Factors accounting for phenotypic pleiotropy can include the type and timing of

mutations, including somatic mosaicism or genomic rearrangements; localization of the

mutations in the protein; the loss- or gain-of-function mechanisms caused by the mutations;

epigenetic factors; and modifier genes.19-24 However, patients with the various pathogenic genes

do share some common features, such as the temporal expression of symptoms and the type of

epilepsy syndromes, as described above. This was more evident in some cases, such as in those

with KCNT1 mutations, where all 3 patients presented with EIMFS, and as in Dravet syndrome,

where patients almost exclusively had SCN1A as the causative gene (91.7% of genetically

diagnosed patients).

The ultimate goal of genetic diagnosis is targeted therapy.
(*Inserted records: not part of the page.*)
Ubiquinone and other terpenoid-quinone biosynthesis in an organism or community that the file does not name
Subsystem of CP061848 (sDiegoMart/coralme), a genome-scale metabolic model of an organism or community that the file does not name. It holds 3 reactions and 2 genes.
The model file names no subsystems; reactions are grouped by the subsystem or pathway that their identifiers have in BiGG, VMH, KEGG or MetaCyc.

1. S-adenosyl-L-methionine:2-nonaprenyl-3-methyl-5-hydroxy-6-methoxy- (rxn05003), EC 2.1.1.222, 2.1.1.64
   S-Adenosyl-L-methionine + 3-Demethylubiquinol-9 <-> H+ + S-Adenosyl-L-homocysteine + Ubiquinol-9  (cytosol)
   Genes: G_PA14_23220 [IE322_14930]

2. 2-octaprenyl-6-hydroxyphenol methylase (rxn03395), EC 2.1.1.222, 2.1.1.64
   S-Adenosyl-L-methionine + 2-Octaprenyl-6-hydroxyphenol <-> H+ + S-Adenosyl-L-homocysteine + 2-Octaprenyl-6-methoxyphenol  (cytosol)
   Genes: G_PA14_23220 [IE322_14930]

3. solanesyl-diphosphate:4-hydroxybenzoate nonaprenyltransferase (rxn05034), EC 2.5.1.39
   4-Hydroxybenzoate + Solanesyl diphosphate -> Diphosphate + Nonaprenyl-4-hydroxybenzoate  (cytosol)
   Genes: G_PA14_70730 [IE322_21945]
# Cardiolipin Biosynthesis CL(10:0/i-12:0/i-14:0/i-22:0) (SMP0180505)

Organism: Homo sapiens
Category: Metabolic

## Description
Cardiolipin (CL) is an important component of the inner mitochondrial membrane where it constitutes about 20% of the total lipid composition. It is essential for the optimal function of numerous enzymes that are involved in mitochondrial energy metabolism (Wikipedia). Cardiolipin biosynthesis occurs mainly in the mitochondria, but there also exists an alternative synthesis route for CDP-diacylglycerol that takes place in the endoplasmic reticulum. This second route may supplement this pathway. All membrane-localized enzymes are coloured dark green in the image. First, dihydroxyacetone phosphate (or glycerone phosphate) from glycolysis is used by the cytosolic enzyme glycerol-3-phosphate dehydrogenase [NAD(+)] to synthesize sn-glycerol 3-phosphate. Second, the mitochondrial outer membrane enzyme glycerol-3-phosphate acyltransferase esterifies an acyl-group to the sn-1 position of sn-glycerol 3-phosphate to form 1-acyl-sn-glycerol 3-phosphate (lysophosphatidic acid or LPA). Third, the enzyme 1-acyl-sn-glycerol-3-phosphate acyltransferase converts LPA into phosphatidic acid (PA or 1,2-diacyl-sn-glycerol 3-phosphate) by esterifying an acyl-group to the sn-2 position of the glycerol backbone. PA is then transferred to the inner mitochondrial membrane to continue cardiolipin synthesis. Fourth, magnesium-dependent phosphatidate cytidylyltransferase catalyzes the conversion of PA into CDP-diacylglycerol. Fifth, CDP-diacylglycerol--glycerol-3-phosphate 3-phosphatidyltransferase synthesizes phosphatidylglycerophosphate (PGP). Sixth, phosphatidylglycerophosphatase and protein-tyrosine phosphatase dephosphorylates PGP to form phosphatidylglycerol (PG). Last, cardiolipin synthase catalyzes the synthesis of cardiolipin by transferring a phosphatidyl group from a second CDP-diacylglycerol to PG. It requires a divalent metal cation cofactor.

## Proteins
Glycerol-3-phosphate dehydrogenase [NAD(+)], cytoplasmic (GPD1, P21695); 1-Acyl-sn-glycerol-3-phosphate acyltransferase epsilon (AGPAT5, Q9NUQ2); Phosphatidate cytidylyltransferase 2 (CDS2, O95674); CDP-diacylglycerol--glycerol-3-phosphate 3-phosphatidyltransferase, mitochondrial (PGS1, Q32NB8); Phosphatidylglycerophosphatase and protein-tyrosine phosphatase 1 (PTPMT1, Q8WUK0); Cardiolipin synthase (CRLS1, Q9UJA2); Glycerol-3-phosphate acyltransferase

## Genes in the diagram
GPAM

## Metabolites
CDP-DG(i-14:0/i-22:0); Coenzyme A; Cytidine monophosphate; Cytidine triphosphate; Decanoyl-CoA; Dihydroxyacetone phosphate; Glycerol 3-phosphate; Hydrogen Ion; Isododecanoyl-CoA; LysoPA(10:0/0:0); NAD; NADH; PA(10:0/i-12:0); PG(16:0/16:0); Phosphate; Pyrophosphate; Water

## Reactions among these elements
1. Dihydroxyacetone phosphate + NADH => Glycerol 3-phosphate + NAD; catalyst: Glycerol-3-phosphate dehydrogenase [NAD(+)], cytoplasmic (GPD1)
2. Decanoyl-CoA + Glycerol 3-phosphate => Coenzyme A + LysoPA(10:0/0:0); catalyst: Glycerol-3-phosphate acyltransferase (GPAM), glycerol-3-phosphate acyltransferase
3. LysoPA(10:0/0:0) + Isododecanoyl-CoA => Coenzyme A + PA(10:0/i-12:0); catalyst: 1-Acyl-sn-glycerol-3-phosphate acyltransferase epsilon

## References
PMID 16678169, PMID 21173190, PMID 22409430, PMID 18238778, PMID 16460752, PMID 24549054, PMID 7772607, PMID 14702039, PMID 17974005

However, available therapies

targeted to known genetic mutations are still limited to a few genes, such as KD for SCL2A1,

retigabine for KCNQ2, memantine for GRIN2A or GRIN2B, and quinidine for KCNT1.25-29

Three EIMFS patients in our cohort who had pathogenic variants in KCNT1 showed intractable

seizures, and 2 of these were administered quinidine; this was discontinued for 1 patient before

the therapeutic level was reached due to QT prolongation, while another patient, in whom the

therapeutic serum concentration was reached, did not show any effects in seizure reduction.

Therefore, more studies are warranted for achieving targeted therapy, including reprogramming

of stem cells or gene therapy, based on molecular diagnoses.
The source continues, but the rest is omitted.